There are several methods for calculating electrostatic potential maps. Among them, Direct Coulomb Summation (DCS) is a highly accurate method that is particularly suitable for GPUs [SPF 2007]. The DCS method calculates the electrostatic potential value of each grid point as the sum of contributions from all atoms in the system. This is illustrated in Fig. 15.2. The contribution of atom i to a lattice point j is the charge of atom i divided by the distance from lattice point j to atom i. Since this needs to be done for all grid points and all atoms, the number of calculations is proportional to the product of the total number of atoms in the system and the total number of grid points. For a realistic molecular system, this product can be very large. Therefore, the calculation of the electrostatic potential map had been traditionally done as a batch job in VMD.

15.2 A Simple Kernel Implementation

Fig. 15.3 shows the base C code of the DCS code. The function is written to process a two-dimensional (2D) slice of a three-dimensional (3D) grid. The function will be called repeatedly for all the slices of the modeled space. The structure of the function is quite simple with three levels of for loops. The outer two levels iterate over the y-dimension and the x-dimension of the grid point space. For each grid point, the innermost for loop iterates over all atoms, calculating the contribution of electrostatic potential energy from all atoms to the grid point. Note that each atom is represented by four consecutive elements of the atoms[] array. The first three elements store the x, y, and z coordinates of the atom and the fourth element the electrical charge of the atom. At the end of the innermost loop, the accumulated value of the grid point is written out to the grid data structure. The outer loops then iterate and take the execution to the next grid point.

Note that DCS function in Fig. 15.3 calculates the x and y coordinates of each grid point on the fly by multiplying the grid point index values by the spacing between grid points. This is a uniform grid method where all grid points are spaced at the same distance in all three dimensions. The function does take advantage of the fact that all the grid points in the same slice have the same z coordinate. This value is precalculated by the caller of the function and passed in as a function parameter (z).

Based on what we learned from the MRI case study, two attributes of the DCS method should be apparent. First, the computation is massively parallel: the computation of electrostatic potential for each grid point is independent of that of other grid points. As we have seen in the previous case study, there are two alternative approaches to organizing parallel execution. In the first option, we can use each thread to calculate the contribution of one atom to all grid points. This would be a poor choice since each thread would be writing to all grid points, requiring extensive use of atomic memory operations to coordinate the updates done by different threads to each grid point. The second option uses each thread to calculate the accumulated contributions of all atoms to one grid point. This is a preferred approach since each thread will be writing into its own grid point and there is no need to use atomic operations.
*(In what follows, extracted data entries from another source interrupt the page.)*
Signaling events mediated by Stem cell factor receptor (c-Kit)
Signed pathway graph from NCI-PID. Organism: Homo sapiens.

- CREBBP activates transcription of (+) EPOR; KIT; BCL2
- GTP activates or gives rise to (+) HRAS; GDP
- HRAS activates or gives rise to (+) RAF1; HRAS; GDP
- RAF1 activates or gives rise to (+) MAP2K1
- LYN promotes (+) cell migration (process)
- SHC/GRAP2 is a complex of GRAP2, SHC1
- SHC/GRAP2 activates or gives rise to (+) GDP
- PI-4-5-P2 activates or gives rise to (+) PIP3
- PTEN inhibits (-) PIP3
- HRAS/SPRED1 is a complex of HRAS, SPRED1
- HRAS/SPRED2 is a complex of HRAS, SPRED2
- SCF/KIT is a complex of Gleevec, PTPN6, SHP2, PKC, KIT, KITLG
- SCF/KIT activates or gives rise to (+) LYN/TEC/p62DOK; GRB10; SNAI2; SH2B3; MAPK8; PTPRO; PI3K; JAK2; STAP1; SHC/GRB2/SOS1; RPS6KB1; GAB1; APS; MATK; STAT3; FER
- SCF/KIT promotes (+) protein ubiquitination (process)
- FER activates or gives rise to (+) STAT5A
- STAT3 (dimer) is a complex of STAT3
- STAT3 (dimer) activates or gives rise to (+) STAT3 (dimer)
- STAT3 (dimer) promotes (+) positive regulation of cell proliferation (process); cell motility (process)
- MATK suppresses (-) cell migration (process)
- APS promotes (+) actin filament polymerization (process)
- GAB1 activates or gives rise to (+) CRKL
- GAB1 inhibits (-) PIP3
- CRKL activates or gives rise to (+) MAP4K1
- CBL/CRKL is a complex of CBL, CRKL
- CBL/CRKL/GRB2 is a complex of GRB2, CBL/CRKL
- CBL/CRKL/GRB2 promotes (+) protein ubiquitination (process)
- SHC/GRB2/SOS1 is a complex of SOS1, GRB2, SHC1
- SHC/GRB2/SOS1 activates or gives rise to (+) GDP
- PTPRO promotes (+) megakaryocyte differentiation (process)
- MAPK8 activates or gives rise to (+) MAPK8
- MAPK8 promotes (+) cell proliferation (process)
- SNAI2 promotes (+) response to radiation (process)
- GRB10 activates or gives rise to (+) AKT1
- GRB2/SOCS1/VAV1 is a complex of SCF/KIT, VAV1, SOCS1, GRB2
- GRB2/SOCS1/VAV1 activates or gives rise to (+) GDP
- LYN/TEC/p62DOK is a complex of DOK1, TEC, LYN
- LYN/TEC/p62DOK activates or gives rise to (+) LYN/TEC/p62DOK
- STAT1 (dimer) is a complex of STAT1
- STAT1 (dimer) activates or gives rise to (+) STAT1 (dimer)
- STAT1 (dimer) activates transcription of (+) EPOR; KIT; BCL2
- STAT1 (dimer) promotes (+) positive regulation of cell proliferation (process); cell motility (process)
- SCF/KIT/EPO/EPOR is a complex of KIT, KITLG, EPOR, EPO
- SCF/KIT/EPO/EPOR activates or gives rise to (+) JAK2
- JAK2 activates or gives rise to (+) STAT5A; STAT1
- STAT5A (dimer) is a complex of STAT5A
- STAT5A (dimer) activates or gives rise to (+) STAT5A (dimer)
- STAT5A (dimer) promotes (+) positive regulation of cell proliferation (process); cell motility (process)
- STAP1/STAT5A (dimer) is a complex of STAT5A (dimer), STAP1
- AKT1 activates or gives rise to (+) BAD; GSK3B; RPS6KB1; FOXO3
- RPS6KB1 activates or gives rise to (+) RPS6KB1; PI3K; MITF
- MITF activates or gives rise to (+) MITF
- PI3K activates or gives rise to (+) PIP3; PI3K Class2 beta polypeptide
- PI3K promotes (+) cell migration (process)
- PI3K Class2 beta polypeptide activates or gives rise to (+) PIP3; PI3K Class2 beta polypeptide; PI3K
- PIP3 activates or gives rise to (+) PDPK1
- PDPK1 activates or gives rise to (+) AKT1
- MAP2K1 activates or gives rise to (+) MAPK3; MAP2K2
- MAP2K2 activates or gives rise to (+) MAPK3; MAP2K2; MAP2K1
- MAPK3 activates or gives rise to (+) MAPK3
- MAPK3 promotes (+) positive regulation of transcription (process)

Genes (49): AKT1, BAD, BCL2, CBL, CREBBP, CRKL, DOK1, EPO, EPOR, FER, FOXO3, GAB1, GRAP2, GRB10, GRB2, GSK3B, HRAS, JAK2, KIT, KITLG, LYN, MAP2K1, MAP2K2, MAP4K1, MAPK3, MAPK8, MATK, MITF, PDPK1, PRRT2, PTEN, PTPN11, PTPN6, PTPRO, RAF1, RPS6KB1, SH2B3, SHC1, SNAI2, SOCS1, SOS1, SPRED1, SPRED2, STAP1, STAT1, STAT3, STAT5A, TEC, VAV1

We will form a 2D thread grid that matches the 2D potential grid point organization. In order to do so, we need to modify the two outer loops into perfectly nested loops so that we can use each thread to execute one iteration of the two-level loop. We can either perform a loop fission (as we did in the previous case study), or we move the calculation of the y coordinate into the inner loop. The former would require us to create a new array to hold all y values and result in two kernels communicating data through global memory. The latter increases the number of times that the y coordinate will be calculated. In this case, we choose to perform the latter since there is only a small amount of calculation that can be easily accommodated into the inner loop without significant increase in execution time of the inner loop. The amount of work to be absorbed into the inner loop is much smaller than that in the previous case study. The former would have added a kernel launch overhead for a kernel where threads do very little work. The selected transformation allows all i and j iterations to be executed in parallel. This is a tradeoff between the amount of calculation done and the level of parallelism achieved.

The second experience that we can apply from the MRI case study is that the electrical charge of every atom will be read by all threads. This is because every atom contributes to every grid point in the DCS method. Furthermore, the values of the atomic electrical charges are not modified during the computation. This means that the atomic charge values can be efficiently stored in the constant memory (in the GPU box in Fig. 15.4).

Fig. 15.4 shows an overview of the DCS kernel design. The host program (shown as the Host box) inputs and maintains the atomic charges and their coordinates in the system memory. It also maintains the grid point data structure in the system memory. The DCS kernel is designed to process a 2D slice of the electrostatic potential grid point structure (not to be confused with thread grids). The right-hand side grid in the Host box shows an example of a 2D slice. For each 2D slice, the CPU transfers its grid data to the device global memory. Similar to the k-space data, the atom information is divided into chunks to fit into the constant memory. For each chunk of the atom information, the CPU transfers the chunk into the device constant memory, invokes the DCS kernel to calculate the contribution of the current chunk to the current slice, and prepares to transfer the next chunk. After all chunks of the atom information have been processed for the current slice, the slice is transferred back to update the grid point data structure in the CPU system memory. The system moves on to the next slice.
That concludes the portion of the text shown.